Sächsische, schwäbische Mundart oder Mecklenburger Platt ist für den oberfränkischen Solokünstler kein Problem. Die Parodie auf "das Lied der Loreley" war ergötzend. Dann das Akkordeon und die Gitarre in die Hände genommen und Songs, "die den Tod im Röcheln und das Singen der Englein vereinen". Später die Erinnerung an die Brüderlichkeit und das Teilen: "Aber keiner fängt an."

Burdinski animierte, führte augenzwinkernd hin zu verborgenen Erkenntnissen, zum Beispiel "in der Liebe braucht es ... viel Geduld", was das Publikum akustisch nachvollzog. Wunderschön auch die Hommage an das Älterwerden mit dem Rat an junge Frauen "Nehmen’s nen Alten".

Die deutsche Gründlichkeit wurde ebenso intensiv beleuchtet, vorzüglich interpretiert das Rollenspiel der Geschlechter, das im Lied "Ich hab zu viel Angst vor meiner Frau" gipfelte. Und das Spiel mit der Uhr, das Chronometer an der Hand Burdinskis pendelnd, ließ die Geschwindigkeit des Lebens ticken: "Bleibt sie stehen, hast du ewig Zeit." Im Gedächtnis bleibt auch die Abhandlung über die Komödie "Der Hauptmann von Köpenick", die der damals bestbezahlte Varieté-Künstler Deutschlands noch am Tag des Ereignisses glossierte.

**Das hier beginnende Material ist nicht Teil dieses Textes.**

Isoquinoline alkaloid biosynthesis in Thermus oshimai JL-2
Subsystem of Path2Models BMID000000142676, a genome-scale metabolic model of Thermus oshimai JL-2. It holds 2 reactions and 3 genes.
The model assigns no subsystems; reactions are grouped by the KEGG pathway of their KEGG reaction. Arrows are two-way because the pipeline did not curate directions.

reaction | equation | compartment | EC | gene rule | PMID
L-tyrosine:2-oxoglutarate aminotransferase | 2-oxoglutarate + L-tyrosine zwitterion ⇌ 3-(4-hydroxyphenyl)pyruvate + L-glutamate | intracellular | 2.6.1.1, 2.6.1.5, 2.6.1.57, 2.6.1.9 | aspC [Theos_0196] or THEOS_RS03605 [Theos_0729] or THEOS_RS11550 [Theos_2329] | -
L-Tyrosine:oxygen oxidoreductase (deaminating) | H(+) + H2O + dioxygen + L-tyrosine zwitterion ⇌ H(+) + NH4(+) + 3-(4-hydroxyphenyl)pyruvate + hydrogen peroxide | intracellular | 1.4.3.2 | aspC [Theos_0196] or THEOS_RS03605 [Theos_0729] or THEOS_RS11550 [Theos_2329] | -

Genes: aspC, THEOS_RS03605, THEOS_RS11550
Enterobacter-Hormaechei (paromita98/RECONSTRUCTION-OF-GENOME-SCALE-METABOLIC-MODEL): D-glucosaminate degradation
Organism: Enterobacter hormaechei
3 reactions and 3 genes.

- 2-Dehydro-3-deoxy-D-galactonate 6-phosphate <-> Pyruvate + Glyceraldehyde3-phosphate in the cytosol. 2-dehydro-3-deoxy-D-galactonate-6-phosphate D-glyceraldehyde-3-phosphate-lyase (pyruvate-forming) (EC 4.1.2.55, 4.1.2.21), encoded by NZ_CP035385_1_12122_12736 or NZ_CP035385_1_2836619_2835984.
- 2-Keto-3-deoxy-6-phosphogluconate <-> Pyruvate + Glyceraldehyde3-phosphate in the cytosol. 2-dehydro-3-deoxy-D-gluconate-6-phosphate D-glyceraldehyde-3-phosphate-lyase (EC 4.1.2.55, 4.1.2.14), encoded by NZ_CP035385_1_2836619_2835984.
- (2R)-2-hydroxy-4-oxopentanedioate <-> Pyruvate + Glyoxalate in the cytosol. D-4-Hydroxy-2-oxoglutarate glyoxylate-lyase (EC 4.1.2.55, 4.1.2.14), encoded by NZ_CP035385_1_2836616_2835981.

Genes: NZ_CP035385_1_12122_12736, NZ_CP035385_1_2836619_2835984, NZ_CP035385_1_2836616_2835981
Rhodosporidium toruloides-GEM_v1.3.0 (SysBioChalmers/MESBcourse): Lipoic acid metabolism
Organism: Rhodotorula toruloides NP11
9 reactions and 3 genes.
The model file names no subsystems; reactions are grouped by the subsystem or pathway that their identifiers have in BiGG, VMH, KEGG or MetaCyc.

reaction | equation | compartment | EC | gene rule | PMID
Putative lipoate-protein ligase A (EC 6.3.1.20) (Altered inheritance rate of mitochondria protein 22) | ATP + H+ + (R)-Lipoate -> diphosphate + Lipoyl-AMP | cytoplasm | 6.3.1.20 | RHTO_07201 | -
octanoyl-[acp]:protein N6-octanoyltransferase | octanoyl-ACP + Apoprotein -> ACP1 + Protein N6-(octanoyl)lysine | mitochondrion | 2.3.1.181 | RHTO_05417 | -
octanoyl-[acp]:protein N6-octanoyltransferase (reversible) | ACP1 + Protein N6-(octanoyl)lysine -> octanoyl-ACP + Apoprotein | mitochondrion | 2.3.1.181 | RHTO_05417 | -
octanoyl-[acp]:sulfur sulfurtransferase | octanoyl-ACP + 2 S-adenosyl-L-methionine + 2 Sulfur donor -> 2 L-methionine + Lipoyl-[acp] + 2 5'-Deoxyadenosine | mitochondrion | 2.8.1.8 | RHTO_03571 | -
protein N6-(octanoyl)lysine:sulfur sulfurtransferase (reversible) | 2 L-methionine + Protein N6-(lipoyl)lysine + 2 5'-Deoxyadenosine -> 2 S-adenosyl-L-methionine + Protein N6-(octanoyl)lysine + 2 Sulfur donor | mitochondrion | 2.8.1.8 | RHTO_03571 | -
protein N6-(octanoyl)lysine:sulfur sulfurtransferase | 2 S-adenosyl-L-methionine + Protein N6-(octanoyl)lysine + 2 Sulfur donor -> 2 L-methionine + Protein N6-(lipoyl)lysine + 2 5'-Deoxyadenosine | mitochondrion | 2.8.1.8 | RHTO_03571 | -
octanoyl-[acp]:sulfur sulfurtransferase (reversible) | 2 L-methionine + Lipoyl-[acp] + 2 5'-Deoxyadenosine -> octanoyl-ACP + 2 S-adenosyl-L-methionine + 2 Sulfur donor | mitochondrion | 2.8.1.8 | RHTO_03571 | -
lipoyl-[acp]:protein N6-lipoyltransferase (reversible) | ACP1 + Protein N6-(lipoyl)lysine -> Apoprotein + Lipoyl-[acp] | mitochondrion | 2.3.1.181 | RHTO_05417 | -
lipoyl-[acp]:protein N6-lipoyltransferase | Apoprotein + Lipoyl-[acp] -> ACP1 + Protein N6-(lipoyl)lysine | mitochondrion | 2.3.1.181 | RHTO_05417 | -

Genes: RHTO_07201, RHTO_05417, RHTO_03571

Es ist sicher nicht einfach, einen Otto-Reutter-Abend zu inszenieren, Jan Burdinski schaffte das problemlos. Weil er die Gabe besitzt, sich vorbehaltlos in das andere Ich hineinzuversetzen und den Zeitgeist widerzuspiegeln. Ehrlicher Beifall zum Schluss. Der Schauspieler im Fazit: "Wir brauchen etwas Humor und Freude, ein bisschen Gemeinschaft gerade in Corona-Zeiten. Ich würde gern wiederkommen."